Licence fees: The bane of radio

By , agencyfaqs! | In
Last updated : June 02, 2003
At Rs 11.25 crore for the Mumbai circle and growing at an annual compounded rate of 15 per cent, licence fees is the biggest bane of private radio

The cacophony that characterises the airwaves in Mumbai was distinctly sober on the afternoon of May 27. At the stroke of one, Win 94.6, the FM station promoted by Millennium Broadcast Pvt. Ltd, went off air, ostensibly for "a few days". The official line of communication pointed at "unresolved legal and technical issues" as the cause of disruption. But the real reason for switch-off was clear - "complications on the licence fee front", as cited by company sources.

Leaving aside Win 94.6, the other four players, namely GO 92.5 FM, Radio Mirchi, 93.5 Red FM and Radio City 91 FM, have paid their licence fees for the current year, which is a whopping Rs 11.25 crore per station. According to industry sources, Win 94.6 hasn't paid up its licence fee for the current year, implying that the station does not have an operating licence, resulting in the disruption of service.

Though the official communiqué insists that the company is in the "process of resolving the various issues and hopes to be back on air within the next few days", the industry remains doubtful. "Legal hassles could creep up," states an executive with a rival station.

Nonetheless, there is no denying the fact that the licence fee structure is a millstone around the private FM operator's neck and the Mumbai circle has the distinction of being the most expensive of the lot. From Rs 9.75 crore last year, the jump is a cool Rs 1.5 crore this year with revenue earned (taking into account all five stations in the city) amounting to just about Rs 2.2 crore per month.

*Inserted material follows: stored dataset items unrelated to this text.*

Reaction sequence 13
(1) 3-Phospho-D-glycerate <=> 3-Phosphonooxypyruvate. 3-Phospho-D-glycerate + NAD+ <=> 3-Phosphonooxypyruvate + NADH + H+ (R01513, EC 1.1.1.95). Catalysed by D-3-phosphoglycerate dehydrogenase / 2-oxoglutarate reductase: ES1_02450.
(2) 3-Phosphonooxypyruvate <=> O-Phospho-L-serine. O-Phospho-L-serine + 2-Oxoglutarate <=> 3-Phosphonooxypyruvate + L-Glutamate (R04173, EC 2.6.1.52). Catalysed by phosphoserine aminotransferase: ES1_02460.
(3) O-Phospho-L-serine => L-Serine. Reaction R00582. No gene of this genome is placed on this step.

Reaction sequence 14
(1) D-Ribulose 5-phosphate + Formaldehyde <=> D-arabino-Hex-3-ulose 6-phosphate. Reaction R05338. No gene of this genome is placed on this step.
(2) D-arabino-Hex-3-ulose 6-phosphate <=> D-Fructose 6-phosphate. Reaction R05339. No gene of this genome is placed on this step.
(3) D-Fructose 6-phosphate <=> D-Fructose 1,6-bisphosphate. ATP + D-Fructose 6-phosphate <=> ADP + D-Fructose 1,6-bisphosphate (R00756, EC 2.7.1.11). Catalysed by 6-phosphofructokinase 1: ES1_01030; ATP-dependent phosphofructokinase / diphosphate-dependent phosphofructokinase: ES1_17320, ES1_26030.
(4) D-Fructose 1,6-bisphosphate <=> D-Glyceraldehyde 3-phosphate. D-Fructose 1,6-bisphosphate <=> Glycerone phosphate + D-Glyceraldehyde 3-phosphate (R01068, EC 4.1.2.13). Catalysed by fructose-bisphosphate aldolase, class II: ES1_19480.

Reaction sequence 15
(1) Oxaloacetate + Acetyl-CoA => Citrate. Citrate + CoA <=> Acetyl-CoA + H2O + Oxaloacetate (R00351, EC 2.3.3.5). Catalysed by 2-methylcitrate synthase: ES1_05740.
(2) Citrate => Isocitrate. Reaction R01325 then R01900 or R01324. No gene of this genome is placed on this step.
(3) Isocitrate => 2-Oxoglutarate. Isocitrate + NADP+ <=> Oxalosuccinate + NADPH + H+ (R01899, EC 1.1.1.42). Catalysed by isocitrate dehydrogenase: ES1_16300. Then: Oxalosuccinate <=> 2-Oxoglutarate + CO2 (R00268, EC 1.1.1.42). Catalysed by isocitrate dehydrogenase: ES1_16300. Alternatively: Isocitrate + NADP+ <=> 2-Oxoglutarate + CO2 + NADPH + H+ (R00267, EC 1.1.1.42). Catalysed by isocitrate dehydrogenase: ES1_16300.

Further reactions
- N-Succinyl-LL-2,6-diaminoheptanedioate => LL-2,6-Diaminoheptanedioate. N-Succinyl-LL-2,6-diaminoheptanedioate + H2O <=> Succinate + LL-2,6-Diaminoheptanedioate (R02734, EC 3.5.1.18). Catalysed by succinyl-diaminopimelate desuccinylase: ES1_17290.
- L-Threonine => 2-Oxobutanoate. L-Threonine <=> 2-Oxobutanoate + Ammonia (R00996, EC 4.3.1.19). Catalysed by threonine dehydratase: ES1_20840.
- L-Methionine => S-Adenosyl-L-methionine. Orthophosphate + Diphosphate + S-Adenosyl-L-methionine <=> ATP + L-Methionine + H2O (R00177, EC 2.5.1.6). Catalysed by S-adenosylmethionine synthetase: ES1_03110, ES1_04870.
- Indoleglycerol phosphate => L-Tryptophan. L-Serine + Indoleglycerol phosphate <=> L-Tryptophan + D-Glyceraldehyde 3-phosphate + H2O (R02722, EC 4.2.1.20). Catalysed by tryptophan synthase beta chain: ES1_25940.
- O-Phospho-L-homoserine => L-Threonine. O-Phospho-L-homoserine + H2O <=> L-Threonine + Orthophosphate (R01466, EC 4.2.3.1). Catalysed by threonine synthase: ES1_20390.
- (R)-2-Methylmalate => 2-Methylmaleate. (R)-2-Methylmalate <=> 2-Methylmaleate + H2O (R03896, EC 4.2.1.35). Catalysed by 3-isopropylmalate/(R)-2-methylmalate dehydratase large subunit: ES1_04210.
- 2-Methylmaleate => D-erythro-3-Methylmalate. 2-Methylmaleate + H2O <=> D-erythro-3-Methylmalate (R03898, EC 4.2.1.35). Catalysed by 3-isopropylmalate/(R)-2-methylmalate dehydratase large subunit: ES1_04210.
- D-erythro-3-Methylmalate => 2-Oxobutanoate. 2-Oxobutanoate + CO2 + NADH + H+ <=> D-erythro-3-Methylmalate + NAD+ (R00994, EC 1.1.1.85). Catalysed by 3-isopropylmalate dehydrogenase: ES1_04170.
- Prephenate => Phenylpyruvate. Prephenate <=> Phenylpyruvate + H2O + CO2 (R01373, EC 4.2.1.51). Catalysed by chorismate mutase / prephenate dehydratase: ES1_06350.
- Phenylpyruvate => L-Phenylalanine. L-Phenylalanine + 2-Oxoglutarate <=> Phenylpyruvate + L-Glutamate (R00694, EC 2.6.1.9). Catalysed by histidinol-phosphate aminotransferase: ES1_21970.
- L-Arogenate => L-Phenylalanine. L-Arogenate <=> L-Phenylalanine + H2O + CO2 (R00691, EC 4.2.1.51). Catalysed by chorismate mutase / prephenate dehydratase: ES1_06350.
- D-Ribose 5-phosphate => 5-Phospho-alpha-D-ribose 1-diphosphate. ATP + D-Ribose 5-phosphate <=> AMP + 5-Phospho-alpha-D-ribose 1-diphosphate (R01049, EC 2.7.6.1). Catalysed by ribose-phosphate pyrophosphokinase: ES1_17370.
- 3-Methyl-2-oxobutanoic acid => alpha-Isopropylmalate. alpha-Isopropylmalate + CoA <=> Acetyl-CoA + 3-Methyl-2-oxobutanoic acid + H2O (R01213, EC 2.3.3.13). Catalysed by 2-isopropylmalate synthase: ES1_19950.
- alpha-Isopropylmalate => (2R,3S)-3-Isopropylmalate. (2R,3S)-3-Isopropylmalate <=> alpha-Isopropylmalate (R10170, EC 4.2.1.33). Catalysed by 3-isopropylmalate/(R)-2-methylmalate dehydratase large subunit: ES1_04210.
- (2R,3S)-3-Isopropylmalate => 4-Methyl-2-oxopentanoate. (2R,3S)-3-Isopropylmalate + NAD+ <=> 4-Methyl-2-oxopentanoate + CO2 + NADH + H+ (R10052, EC 1.1.1.85). Catalysed by 3-isopropylmalate dehydrogenase: ES1_04170.
- L-Aspartate => L-Asparagine. ATP + L-Aspartate + L-Glutamine + H2O <=> AMP + Diphosphate + L-Asparagine + L-Glutamate (R00578, EC 6.3.5.4). Catalysed by asparagine synthase (glutamine-hydrolysing): ES1_02280.
- L-Glutamate => L-Glutamine. ATP + L-Glutamate + Ammonia <=> ADP + Orthophosphate + L-Glutamine (R00253, EC 6.3.1.2). Catalysed by glutamine synthetase: ES1_00870.
- L-Glutamine => L-Glutamate. 2 L-Glutamate + NADP+ <=> L-Glutamine + 2-Oxoglutarate + NADPH + H+ (R00114, EC 1.4.1.13). Catalysed by glutamate synthase (NADPH) small chain: ES1_02540.
- L-Serine => Pyruvate. L-Serine <=> Pyruvate + Ammonia (R00220, EC 4.3.1.19). Catalysed by threonine dehydratase: ES1_20840.
- (S)-1-Pyrroline-5-carboxylate => L-Proline. L-Proline + NAD+ <=> (S)-1-Pyrroline-5-carboxylate + NADH + H+ (R01248, EC 1.5.1.2). Catalysed by pyrroline-5-carboxylate reductase: ES1_01010.
- O-Phospho-L-serine => L-Cysteine. O-Phospho-L-serine + Hydrogen sulfide <=> L-Cysteine + Orthophosphate (R07274, EC 2.5.1.47). Catalysed by cysteine synthase: ES1_25600.
- L-Histidinol => L-Histidine. L-Histidinol + 2 NAD+ + H2O <=> L-Histidine + 2 NADH + 2 H+ (R01158, EC 1.1.1.23). Catalysed by histidinol dehydrogenase: ES1_21980.
- L-Leucine <=> 4-Methyl-2-oxopentanoate. L-Leucine + 2-Oxoglutarate <=> 4-Methyl-2-oxopentanoate + L-Glutamate (R01090, EC 2.6.1.42). Catalysed by branched-chain amino acid aminotransferase: ES1_03840.

The pathway described above: Biosynthesis of amino acids - Eubacterium siraeum V10Sc8a
KEGG pathway esr01230
Class: Pathway map

Modules complete in this genome
- Valine/isoleucine biosynthesis, pyruvate => valine / 2-oxobutanoate => isoleucine (M00019)
- Cysteine biosynthesis, serine => cysteine (M00021)
- PRPP biosynthesis, ribose-5P => PRPP (M00005)
- Pentose phosphate pathway, non-oxidative phase, fructose-6P => ribose-5P (M00007)
- Proline biosynthesis, glutamate => proline (M00015)
- Isoleucine biosynthesis, threonine => 2-oxobutanoate => isoleucine (M00570)
- Arginine biosynthesis, ornithine => arginine (M00844)
# Cardiolipin Biosynthesis CL(14:0/20:2(11Z,14Z)/20:4(5Z,8Z,11Z,14Z)/18:1(9Z)) (PW203485)

Organism: Homo sapiens
Category: Metabolic

## Reactions among these elements
1. Dihydroxyacetone phosphate + NADH => Glycerol 3-phosphate + NAD; catalysed by Glycerol-3-phosphate dehydrogenase [NAD(+)], cytoplasmic (GPD1)
2. Tetradecanoyl-CoA  + Glycerol 3-phosphate => Coenzyme A + LysoPA(14:0/0:0); catalysed by Glycerol-3-phosphate acyltransferase (GPAM), glycerol-3-phosphate acyltransferase
3. LysoPA(14:0/0:0) + Eicosadienoyl-CoA => Coenzyme A + PA(14:0/20:2(11Z,14Z)); catalysed by 1-Acyl-sn-glycerol-3-phosphate acyltransferase epsilon

## Proteins
Glycerol-3-phosphate dehydrogenase [NAD(+)], cytoplasmic (GPD1, P21695); 1-Acyl-sn-glycerol-3-phosphate acyltransferase epsilon (AGPAT5, Q9NUQ2); Phosphatidate cytidylyltransferase 2 (CDS2, O95674); CDP-diacylglycerol--glycerol-3-phosphate 3-phosphatidyltransferase, mitochondrial (PGS1, Q32NB8); Phosphatidylglycerophosphatase and protein-tyrosine phosphatase 1 (PTPMT1, Q8WUK0); Cardiolipin synthase (CRLS1, Q9UJA2); Glycerol-3-phosphate acyltransferase

## Genes in the diagram
GPAM

## Metabolites
CDP-DG(20:4(5Z,8Z,11Z,14Z)/18:1(9Z)); Coenzyme A; Cytidine monophosphate; Cytidine triphosphate; Dihydroxyacetone phosphate; Eicosadienoyl-CoA; Glycerol 3-phosphate; Hydrogen Ion; LysoPA(14:0/0:0); NAD; NADH; PA(14:0/20:2(11Z,14Z)); PG(16:0/16:0); Phosphate; Pyrophosphate; Tetradecanoyl-CoA ; Water

## Description
Cardiolipin (CL) is an important component of the inner mitochondrial membrane where it constitutes about 20% of the total lipid composition. It is essential for the optimal function of numerous enzymes that are involved in mitochondrial energy metabolism (Wikipedia). Cardiolipin biosynthesis occurs mainly in the mitochondria, but there also exists an alternative synthesis route for CDP-diacylglycerol that takes place in the endoplasmic reticulum. This second route may supplement this pathway. All membrane-localized enzymes are coloured dark green in the image. First, dihydroxyacetone phosphate (or glycerone phosphate) from glycolysis is used by the cytosolic enzyme glycerol-3-phosphate dehydrogenase [NAD(+)] to synthesize sn-glycerol 3-phosphate. Second, the mitochondrial outer membrane enzyme glycerol-3-phosphate acyltransferase esterifies an acyl-group to the sn-1 position of sn-glycerol 3-phosphate to form 1-acyl-sn-glycerol 3-phosphate (lysophosphatidic acid or LPA). Third, the enzyme 1-acyl-sn-glycerol-3-phosphate acyltransferase converts LPA into phosphatidic acid (PA or 1,2-diacyl-sn-glycerol 3-phosphate) by esterifying an acyl-group to the sn-2 position of the glycerol backbone. PA is then transferred to the inner mitochondrial membrane to continue cardiolipin synthesis. Fourth, magnesium-dependent phosphatidate cytidylyltransferase catalyzes the conversion of PA into CDP-diacylglycerol. Fifth, CDP-diacylglycerol--glycerol-3-phosphate 3-phosphatidyltransferase synthesizes phosphatidylglycerophosphate (PGP). Sixth, phosphatidylglycerophosphatase and protein-tyrosine phosphatase dephosphorylates PGP to form phosphatidylglycerol (PG). Last, cardiolipin synthase catalyzes the synthesis of cardiolipin by transferring a phosphatidyl group from a second CDP-diacylglycerol to PG. It requires a divalent metal cation cofactor.

## References
PMID 16678169, PMID 21173190, PMID 22409430, PMID 16460752
Propanoyl-CoA metabolism, propanoyl-CoA => succinyl-CoA (module M00741, complete in this genome)
(1) Propanoyl-CoA <=> (S)-Methylmalonyl-CoA. ATP + Propanoyl-CoA + HCO3- <=> ADP + Orthophosphate + (S)-Methylmalonyl-CoA (R01859, EC 6.4.1.3). Catalysed by propionyl-CoA carboxylase alpha subunit: pccA (MSC49_22850); propionyl-CoA carboxylase beta subunit: MSC49_34060.
(2) (S)-Methylmalonyl-CoA <=> (R)-Methylmalonyl-CoA. (R)-Methylmalonyl-CoA <=> (S)-Methylmalonyl-CoA (R02765, EC 5.1.99.1). Catalysed by methylmalonyl-CoA/ethylmalonyl-CoA epimerase: MSC49_28080.
(3) (R)-Methylmalonyl-CoA <=> Succinyl-CoA (R00833, EC 5.4.99.2). Catalysed by methylmalonyl-CoA mutase: mutA_1 (MSC49_33170), mutA_2 (MSC49_35790).

Methane oxidation, methanotroph, methane => formaldehyde (module M00174, complete in this genome)
(1) Methane <=> Methanol. Methane + Oxygen + NADH + H+ <=> Methanol + NAD+ + H2O (R01142, EC 1.14.13.25). Catalysed by methane monooxygenase component A alpha chain: MSC49_12830; methane monooxygenase component A beta chain: MSC49_12820; methane monooxygenase component A gamma chain: MSC49_12800; methane monooxygenase regulatory protein B: MSC49_12810; methane monooxygenase component C: MSC49_12780; methane monooxygenase component D: MSC49_12790. Alternatively: Methane + Hydroquinone + Oxygen <=> Methanol + Quinone + H2O (R09518, EC 1.14.18.3). Catalysed by methane monooxygenase subunit A: MSC49_20790, MSC49_22310, MSC49_34660; methane/ammonia monooxygenase subunit B: MSC49_20800, MSC49_22320, MSC49_34650; methane/ammonia monooxygenase subunit C: MSC49_20780, MSC49_21410, MSC49_22300, MSC49_34670.
(2) Methanol <=> Formaldehyde. Methanol + 2 Ferricytochrome cL <=> Formaldehyde + 2 Ferrocytochrome cL + 2 H+ (R01146, EC 1.1.2.10, 1.1.2.7). Catalysed by methanol dehydrogenase (cytochrome c) subunit 1: mxaF'_1 (MSC49_09370); methanol dehydrogenase (cytochrome c) subunit 2: MSC49_09340; lanthanide-dependent methanol dehydrogenase: mxaF'_2 (MSC49_09890), mxaF'_3 (MSC49_39370), MSC49_42880.

Phosphatidylcholine (PC) biosynthesis, PE => PC (module M00091, complete in this genome)
(1) Phosphatidylethanolamine <=> Phosphatidyl-N-methylethanolamine. S-Adenosyl-L-methionine + Phosphatidylethanolamine <=> S-Adenosyl-L-homocysteine + Phosphatidyl-N-methylethanolamine (R02056, EC 2.1.1.17). Catalysed by phosphatidylethanolamine/phosphatidyl-N-methylethanolamine N-methyltransferase: pmtA (MSC49_14230), MSC49_34350.
(2) Phosphatidyl-N-methylethanolamine <=> Phosphatidyl-N-dimethylethanolamine. S-Adenosyl-L-methionine + Phosphatidyl-N-methylethanolamine <=> S-Adenosyl-L-homocysteine + Phosphatidyl-N-dimethylethanolamine (R03424, EC 2.1.1.71). Catalysed by phosphatidylethanolamine/phosphatidyl-N-methylethanolamine N-methyltransferase: pmtA, MSC49_34350.
(3) Phosphatidyl-N-dimethylethanolamine <=> Phosphatidylcholine. S-Adenosyl-L-methionine + Phosphatidyl-N-dimethylethanolamine <=> S-Adenosyl-L-homocysteine + Phosphatidylcholine (R01320, EC 2.1.1.71). Catalysed by phosphatidylethanolamine/phosphatidyl-N-methylethanolamine N-methyltransferase: pmtA, MSC49_34350.

Phosphatidylethanolamine (PE) biosynthesis, PA => PS => PE (module M00093, complete in this genome)
(1) Phosphatidate <=> CDP-diacylglycerol. CTP + Phosphatidate <=> Diphosphate + CDP-diacylglycerol (R01799, EC 2.7.7.41). Catalysed by phosphatidate cytidylyltransferase: cdsA (MSC49_25790).
(2) CDP-diacylglycerol <=> Phosphatidylserine. CDP-diacylglycerol + L-Serine <=> CMP + Phosphatidylserine (R01800, EC 2.7.8.8). Catalysed by CDP-diacylglycerol---serine O-phosphatidyltransferase: pssA (MSC49_16270).
(3) Phosphatidylserine <=> Phosphatidylethanolamine. Phosphatidylserine <=> Phosphatidylethanolamine + CO2 (R02055, EC 4.1.1.65). Catalysed by phosphatidylserine decarboxylase: psd (MSC49_16280).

As Rajesh Tahil, station director of the Mid-Day Multimedia-promoted GO 92.5 FM, states, "Licence fee is the one big issue for private FM operators today. With the current licence fee structure, one is simply playing into the hands of the big boys, which could result in a monopoly or duopoly. My point is, is such a scenario conducive for the growth of radio?"

According to round one of IRS 2002, listenership for radio (as a medium) in Mumbai is 17 per cent in the target group of 12 years and above. Individual vehicles such as Vividh Bharati account for 12.8 per cent, while private FM makes up 9 per cent of listenership (note: the listenership of the two is not mutually exclusive). When compared with the findings of the previous round, that is, round two of IRS 2001, the results are startling. Listenership for the medium as a whole was 19 per cent, Vividh Bharati stood at 16 per cent while FM was constant at 9 per cent. "There's a trend here," points out Partho Ghosh, AVP, Initiative Media. "In a sinking medium, FM has managed to hold on to its listenership, which speaks for itself. Definitely FM is doing well," he states.

Akansha Gupta, corporate sales manager, 93.5 Red FM, illustrates the aspect of growth in FM listenership, in the following manner. "Average listenership of FM is 63 minutes vis-à-vis television viewership of 118 minutes. In Pune for instance, listenership and viewership run neck-to-neck. So clearly there is growth in the listenership of FM."

On the revenue front though, the situation is diagonally opposite. Depending on the station, time band or programme, ad rates for a 10-second spot on radio in Mumbai could vary between Rs 500 to Rs 1,000, indicate industry sources. However with "measurability of the medium" a big question mark, media planners have been slow to divert monies, resulting in a slower pace of growth in terms of revenues.

"Yes, level of spends are not high, adaptability to the medium has been slow, but these are regular issues," asserts Tahil. "The fact is that the high licence fee leaves you with no room to experiment with different programming formats, resulting in me-too programming across the board. Thus the concept of choice, variety or appealing to a smaller target audience is unthinkable because one has to look at numbers," he says.

Ditto is the problem on the measurability front. "Players can invest in a proper measurement system only when the licence fee issue is off their minds," states Akansha Gupta of Red FM.

Nevertheless, industry sources also point at the fact that Time Monitoring Services and TAM have stepped forward in the area of radio audit, each working on a competing mechanism. "If the audit part falls in place, then monies are bound to pour in," asserts Ghosh of Initiative Media. "Measurability involves listenership and audit. With listenership data available, planners have been able to take a viewpoint on radio. When audit happens, spending decisions will be sharper," he adds. © 2003 agencyfaqs!